> [What the task asks] Take the data below and extract the lines from the one with "NADPH + trichloroacetate" to the one with "2-bromophenol <=> bromobenzene-2,3-oxide", inclusive, exactly as written.

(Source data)
/---

43. MAR07021, EC 1.14.14.1
   aflatoxin B1 + H+ + NADPH + O2 => aflatoxin B1-exo-8,9-epoxide + H2O + NADP+  (cytosol)
   Genes: CYP3A43 or CYP3A5 or CYP2C18 or CYP1B1 or CYP2C9 or CYP2C8 or CYP1A1 or CYP3A4 or CYP3A7 or CYP2C19 or CYP3A7-CYP3A51P Closed in the default model.

44. MAR07023, EC 3.3.2.9
   aflatoxin B1-exo-8,9-epoxide + H2O => aflatoxin B1 diol  (cytosol)
   Genes: EPHX1

45. MAR07024
   aflatoxin B1 diol => aflatoxin B1 dialdehyde + H+  (cytosol)

46. MAR07025, EC 1.1.1.11
   aflatoxin B1 dialdehyde + 2 H+ => 1,2,3,4-tetrahydro-alpha,7-dihydroxy-beta-(hydroxymethyl)-9-methoxy-3,4-dioxocyclopenta[c][1]benzopyran-6-propanal  (cytosol)
   Genes: AKR7A2 or AKR7A3

47. MAR07026, EC 1.1.1.11
   1,2,3,4-tetrahydro-alpha,7-dihydroxy-beta-(hydroxymethyl)-9-methoxy-3,4-dioxocyclopenta[c][1]benzopyran-6-propanal + 3 H+ => 6-[2,3-dihydroxy-1-(hydroxymethyl)propyl]-1,2-dihydro-7-hydroxy-9-methoxy-cyclopenta[c][1]benzopyran-3,4-dione  (cytosol)
   Genes: AKR7A2 or AKR7A3

48. MAR07027, EC 1.1.1.11
   aflatoxin B1 dialdehyde + 2 H+ => alpha-(1,2-dihydroxyethyl)-1,2,3,4-tetrahydro-7-hydroxy-9-methoxy-3,4-dioxocyclopenta[c][1]benzopyran-6-acetaldehyde  (cytosol)
   Genes: AKR7A2 or AKR7A3

49. MAR07028, EC 1.1.1.11
   alpha-(1,2-dihydroxyethyl)-1,2,3,4-tetrahydro-7-hydroxy-9-methoxy-3,4-dioxocyclopenta[c][1]benzopyran-6-acetaldehyde + 3 H+ => 6-[2,3-dihydroxy-1-(hydroxymethyl)propyl]-1,2-dihydro-7-hydroxy-9-methoxy-cyclopenta[c][1]benzopyran-3,4-dione  (cytosol)
   Genes: AKR7A2 or AKR7A3

50. MAR07030, EC 1.14.14.1
   H+ + NADPH + O2 + trichloroethene => H2O + NADP+ + TAG epoxide  (cytosol)
   Genes: CYP3A43 or CYP3A5 or CYP2C18 or CYP1B1 or CYP2C9 or CYP2C8 or CYP1A1 or CYP3A4 or CYP3A7 or CYP2C19 or CYP3A7-CYP3A51P

51. MAR07031
   TAG epoxide => dichloroacetyl chloride  (cytosol)

52. MAR07032
   dichloroacetyl chloride + 2 NADPH + O2 => chloride + dichloroacetate + H2O + 2 NADP+  (cytosol)

53. MAR07033, EC 1.14.14.1
   H+ + NADPH + O2 + trichloroethene => chloral + H2O + NADP+  (cytosol)
   Genes: CYP3A43 or CYP3A5 or CYP2C18 or CYP1B1 or CYP2C9 or CYP2C8 or CYP1A1 or CYP3A4 or CYP3A7 or CYP2C19 or CYP3A7-CYP3A51P

54. MAR07034
   chloral + H2O => chloral hydrate  (cytosol)

55. MAR07035, EC 1.2.1.5
   chloral hydrate + NAD+ => 2 H+ + NADH + trichloroacetate  (cytosol)
   Genes: ALDH3B1 or ALDH3A1 or ALDH3B2 or ALDH1A3 Closed in the default model.

56. MAR07037
   NADPH + trichloroacetate => chloride + dichloroacetate + NADP+  (cytosol) Closed in the default model.

57. MAR07038, EC 1.1.1.1
   chloral hydrate + H+ + NADH => H2O + NAD+ + trichloroethanol  (cytosol)
   Genes: ADHFE1 or ADH6 or ADH1A or ADH7 or ADH1B or ADH5 or ADH4 or ADH1C

58. MAR07036, EC 1.14.14.1
   H+ + 2 NADPH + 2 O2 + trichloroethanol => 3 H2O + 2 NADP+ + trichloroacetate  (cytosol)
   Genes: CYP3A43 or CYP3A5 or CYP2C18 or CYP1B1 or CYP2C9 or CYP2C8 or CYP1A1 or CYP3A4 or CYP3A7 or CYP2C19 or CYP3A7-CYP3A51P Closed in the default model.

59. MAR07039, EC 2.4.1.17
   trichloroethanol + UDP-glucuronate => H+ + trichloroethanol glucuronide + UDP  (cytosol)
   Genes: UGT2B10 or UGT2A3 or UGT2B28 or UGT3A1 or UGT2B4 or UGT1A6 or UGT3A2 or UGT2B7 or UGT2A1 or UGT2B15 or UGT2B17 or UGT2B11 or UGT1A5 or UGT1A9 or UGT1A1 or UGT1A8 or UGT1A10 or UGT1A3 or UGT1A7 or UGT1A4

60. MAR07040, EC 1.14.14.1
   bromobenzene + H+ + NADPH + O2 => bromobenzene-3,4-oxide + H2O + NADP+  (cytosol)
   Genes: CYP3A43 or CYP3A5 or CYP2C18 or CYP1B1 or CYP2C9 or CYP2C8 or CYP1A1 or CYP3A4 or CYP3A7 or CYP2C19 or CYP3A7-CYP3A51P

61. MAR07042, EC 3.3.2.9
   bromobenzene-3,4-oxide + H2O => bromobenzene-3,4-dihydrodiol  (cytosol)
   Genes: EPHX1 Closed in the default model.

62. MAR07047
   bromobenzene-3,4-dihydrodiol => 4-bromocatechol + 2 H+  (cytosol) Closed in the default model.

63. MAR07046
   4-bromocatechol => 4-bromo-3,5-cyclohexadiene-1,2-dione + 2 H+  (cytosol)

64. MAR07043
   bromobenzene-3,4-oxide => 4-bromophenol  (cytosol)

65. MAR07044, EC 1.14.14.1
   4-bromophenol + H+ + NADPH + O2 => 4-bromophenol-2,3-epoxide + H2O + NADP+  (cytosol)
   Genes: CYP2E1

66. MAR07045
   4-bromophenol-2,3-epoxide => 4-bromocatechol  (cytosol)

67. MAR07048, EC 1.14.14.1
   bromobenzene + H+ + NADPH + O2 <=> bromobenzene-2,3-oxide + H2O + NADP+  (cytosol)
   Genes: CYP3A43 or CYP3A5 or CYP2C18 or CYP1B1 or CYP2C9 or CYP2C8 or CYP1A1 or CYP3A4 or CYP3A7 or CYP2C19 or CYP3A7-CYP3A51P

68. MAR07049
   2-bromophenol <=> bromobenzene-2,3-oxide  (cytosol)

69. MAR07052, EC 1.14.14.1
   7,12-dimethylbenz[a]anthracene + H+ + NADPH + O2 => 1a,11b-dihydro-4,9-dimethylbenz[a]anthra[3,4-b]oxirene + H2O + NADP+  (cytosol)
   Genes: CYP1B1

70. MAR07055, EC 3.3.2.9
   1a,11b-dihydro-4,9-dimethylbenz[a]anthra[3,4-b]oxirene + H2O => trans-3,4-dihydro-3,4-dihydroxy-7,12-dimethylbenz[a]anthracene  (cytosol)
   Genes: EPHX1

71. MAR07056, EC 1.14.14.1
   H+ + NADPH + O2 + trans-3,4-dihydro-3,4-dihydroxy-7,12-dimethylbenz[a]anthracene => (1aalpha,2beta,3alpha,11calpha)-1a,2,3,11c-tetrahydro-6,11-dimethylbenzo[6,7]phenanthro[3,4-b]oxirene-2,3-diol + H2O + NADP+  (cytosol)
   Genes: CYP3A43 or CYP3A5 or CYP2C18 or CYP1B1 or CYP2C9 or CYP2C8 or CYP1A1 or CYP3A4 or CYP3A7 or CYP2C19 or CYP3A7-CYP3A51P

72. MAR07053, EC 1.14.14.1
   7,12-dimethylbenz[a]anthracene + H+ + NADPH + O2 => 7-hydroxymethyl-12-methylbenz[a]anthracene + H2O + NADP+  (cytosol)
   Genes: CYP3A43 or CYP3A5 or CYP2C18 or CYP1B1 or CYP2C9 or CYP2C8 or CYP1A1 or CYP3A4 or CYP3A7 or CYP2C19

73. MAR07057, EC 2.8.2.14
   7-hydroxymethyl-12-methylbenz[a]anthracene + PAPS => 7-hydroxymethyl-12-methylbenz[a]anthracene sulfate + PAP  (cytosol)
   Genes: SULT2A1

74. MAR07054, EC 1.14.14.1
   7,12-dimethylbenz[a]anthracene + H+ + NADPH + O2 => 7,12-dimethylbenz[a]anthracene 5,6-oxide + H2O + NADP+  (cytosol)
   Genes: CYP3A43 or CYP3A5 or CYP2C18 or CYP1B1 or CYP2C9 or CYP2C8 or CYP1A1 or CYP3A4 or CYP3A7 or CYP2C19 or CYP3A7-CYP3A51P

75. MAR07058, EC 3.3.2.9
   7,12-dimethylbenz[a]anthracene 5,6-oxide + H2O => trans-5,6-dihydro-5,6-dihydroxy-7,12-dimethylbenz[a]anthracene  (cytosol)
   Genes: EPHX1

76. MAR07059, EC 1.1.1.146, 1.1.1.184, 1.3.1.20
   4-(n-nitrosomethylamino)-1-(3-pyridyl)-1-butanone + H+ + NADPH => 4-(methylnitrosamino)-1-(3-pyridyl)-1-butanol + NADP+  (cytosol)
   Genes: DHDH or HSD11B1 or AKR1C2 or CBR1 or CBR3 or AKR1C1 or AKR1C3 or AKR1C4

77. MAR07063
   4-(methylnitrosamino)-1-(3-pyridyl)-1-butanol + H+ + NADPH + O2 => 1-(methylnitrosoamino)-4-(3-pyridinyl)-1,4-butanediol + H2O + NADP+  (cytosol)
   Genes: CYP2A13

78. MAR07073
   1-(methylnitrosoamino)-4-(3-pyridinyl)-1,4-butanediol => 5-(3-pyridyl)-2-hydroxytetrahydrofuran + N-nitrosomethanamine  (cytosol)

79. MAR07074
   5-(3-pyridyl)-2-hydroxytetrahydrofuran + NADPH + O2 => gamma-hydroxy-3-pyridinebutanoate + H2O + NADP+  (cytosol)

80. MAR07064
   4-(methylnitrosamino)-1-(3-pyridyl)-1-butanol + H+ + NADPH + O2 => alpha-[3-[(hydroxymethyl)nitrosoamino]propyl]-3-pyridinemethanol + H2O + NADP+  (cytosol)
   Genes: CYP2A13 Closed in the default model.

81. MAR07077
   alpha-[3-[(hydroxymethyl)nitrosoamino]propyl]-3-pyridinemethanol => alpha-[3-(nitrosoamino)propyl]-3-pyridinemethanol + formaldehyde  (cytosol) Closed in the default model.

82. MAR07075
   alpha-[3-(nitrosoamino)propyl]-3-pyridinemethanol => 1-(3-pyridinyl)-1,4-butanediol + nitrogen  (cytosol) Closed in the default model.

83. MAR07076
   1-(3-pyridinyl)-1,4-butanediol + NADPH + O2 => gamma-hydroxy-3-pyridinebutanoate + 2 H+ + H2O + NADP+  (cytosol) Closed in the default model.

84. MAR07065, EC 2.4.1.17
   4-(methylnitrosamino)-1-(3-pyridyl)-1-butanol + UDP-glucuronate => 4-(methylnitrosamino)-1-(3-pyridyl)-1-butanol glucuronide + UDP  (cytosol)
   Genes: UGT2B10 or UGT2A3 or UGT2B28 or UGT3A1 or UGT2B4 or UGT1A6 or UGT3A2 or UGT2B7 or UGT2A1 or UGT2B15 or UGT2B17 or UGT2B11 or UGT1A5 or UGT1A9 or UGT1A1 or UGT1A8 or UGT1A10 or UGT1A3 or UGT1A7 or UGT1A4

85. MAR07066, EC 2.4.1.17
   4-(methylnitrosamino)-1-(3-pyridyl)-1-butanol + UDP-glucuronate => NNAL-N-glucuronide + UDP  (cytosol)
   Genes: UGT2B10 or UGT2A3 or UGT2B28 or UGT3A1 or UGT2B4 or UGT1A6 or UGT3A2 or UGT2B7 or UGT2A1 or UGT2B15 or UGT2B17 or UGT2B11 or UGT1A5 or UGT1A9 or UGT1A1 or UGT1A8 or UGT1A10 or UGT1A3 or UGT1A7 or UGT1A4

86. MAR07067
   4-(methylnitrosamino)-1-(3-pyridyl)-1-butanol + H+ + NADPH + O2 => 4-(methylnitrosamino)-1-(3-pyridyl-N-oxide)-1-butanol + H2O + NADP+  (cytosol)

87. MAR07060, EC 1.14.14.1
   4-(n-nitrosomethylamino)-1-(3-pyridyl)-1-butanone + H+ + NADPH + O2 => 4-[(hydroxymethyl)nitrosoamino]-1-(3-pyridinyl)-1-butanone + H2O + NADP+  (cytosol)
   Genes: CYP3A43 or CYP3A5 or CYP2C18 or CYP1B1 or CYP2C9 or CYP2C8 or CYP1A1 or CYP3A4 or CYP3A7 or CYP2C19 or CYP3A7-CYP3A51P

88. MAR07068
   4-[(hydroxymethyl)nitrosoamino]-1-(3-pyridinyl)-1-butanone => 4-(nitrosoamino)-1-(3-pyridinyl)-1-butanone + formaldehyde  (cytosol)

89. MAR07069
   4-(nitrosoamino)-1-(3-pyridinyl)-1-butanone => 4-hydroxy-1-(3-pyridinyl)-1-butanone + nitrogen  (cytosol)

90. MAR07070
   4-hydroxy-1-(3-pyridinyl)-1-butanone + NADPH + O2 => 3-succinoylpyridine + H+ + H2O + NADP+  (cytosol)

91. MAR07061, EC 1.14.14.1
   4-(n-nitrosomethylamino)-1-(3-pyridyl)-1-butanone + H+ + NADPH + O2 => 4-hydroxy-4-(methylnitrosoamino)-1-(3-pyridinyl)-1-butanone + H2O + NADP+  (cytosol)
   Genes: CYP2D6 or CYP2E1 or CYP2A13 or CYP2A7 or CYP2A6 Closed in the default model.

92. MAR07071
   4-hydroxy-4-(methylnitrosoamino)-1-(3-pyridinyl)-1-butanone => 4-oxo-1-(3-pyridyl)-1-butanone + N-nitrosomethanamine  (cytosol) Closed in the default model.

93. MAR07072
   4-oxo-1-(3-pyridyl)-1-butanone + H+ + NADPH + O2 => 3-succinoylpyridine + H2O + NADP+  (cytosol) Closed in the default model.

\---

> [Exercise answer]
   NADPH + trichloroacetate => chloride + dichloroacetate + NADP+  (cytosol) Closed in the default model.

57. MAR07038, EC 1.1.1.1
   chloral hydrate + H+ + NADH => H2O + NAD+ + trichloroethanol  (cytosol)
   Genes: ADHFE1 or ADH6 or ADH1A or ADH7 or ADH1B or ADH5 or ADH4 or ADH1C

58. MAR07036, EC 1.14.14.1
   H+ + 2 NADPH + 2 O2 + trichloroethanol => 3 H2O + 2 NADP+ + trichloroacetate  (cytosol)
   Genes: CYP3A43 or CYP3A5 or CYP2C18 or CYP1B1 or CYP2C9 or CYP2C8 or CYP1A1 or CYP3A4 or CYP3A7 or CYP2C19 or CYP3A7-CYP3A51P Closed in the default model.

59. MAR07039, EC 2.4.1.17
   trichloroethanol + UDP-glucuronate => H+ + trichloroethanol glucuronide + UDP  (cytosol)
   Genes: UGT2B10 or UGT2A3 or UGT2B28 or UGT3A1 or UGT2B4 or UGT1A6 or UGT3A2 or UGT2B7 or UGT2A1 or UGT2B15 or UGT2B17 or UGT2B11 or UGT1A5 or UGT1A9 or UGT1A1 or UGT1A8 or UGT1A10 or UGT1A3 or UGT1A7 or UGT1A4

60. MAR07040, EC 1.14.14.1
   bromobenzene + H+ + NADPH + O2 => bromobenzene-3,4-oxide + H2O + NADP+  (cytosol)
   Genes: CYP3A43 or CYP3A5 or CYP2C18 or CYP1B1 or CYP2C9 or CYP2C8 or CYP1A1 or CYP3A4 or CYP3A7 or CYP2C19 or CYP3A7-CYP3A51P

61. MAR07042, EC 3.3.2.9
   bromobenzene-3,4-oxide + H2O => bromobenzene-3,4-dihydrodiol  (cytosol)
   Genes: EPHX1 Closed in the default model.

62. MAR07047
   bromobenzene-3,4-dihydrodiol => 4-bromocatechol + 2 H+  (cytosol) Closed in the default model.

63. MAR07046
   4-bromocatechol => 4-bromo-3,5-cyclohexadiene-1,2-dione + 2 H+  (cytosol)

64. MAR07043
   bromobenzene-3,4-oxide => 4-bromophenol  (cytosol)

65. MAR07044, EC 1.14.14.1
   4-bromophenol + H+ + NADPH + O2 => 4-bromophenol-2,3-epoxide + H2O + NADP+  (cytosol)
   Genes: CYP2E1

66. MAR07045
   4-bromophenol-2,3-epoxide => 4-bromocatechol  (cytosol)

67. MAR07048, EC 1.14.14.1
   bromobenzene + H+ + NADPH + O2 <=> bromobenzene-2,3-oxide + H2O + NADP+  (cytosol)
   Genes: CYP3A43 or CYP3A5 or CYP2C18 or CYP1B1 or CYP2C9 or CYP2C8 or CYP1A1 or CYP3A4 or CYP3A7 or CYP2C19 or CYP3A7-CYP3A51P

68. MAR07049
   2-bromophenol <=> bromobenzene-2,3-oxide  (cytosol)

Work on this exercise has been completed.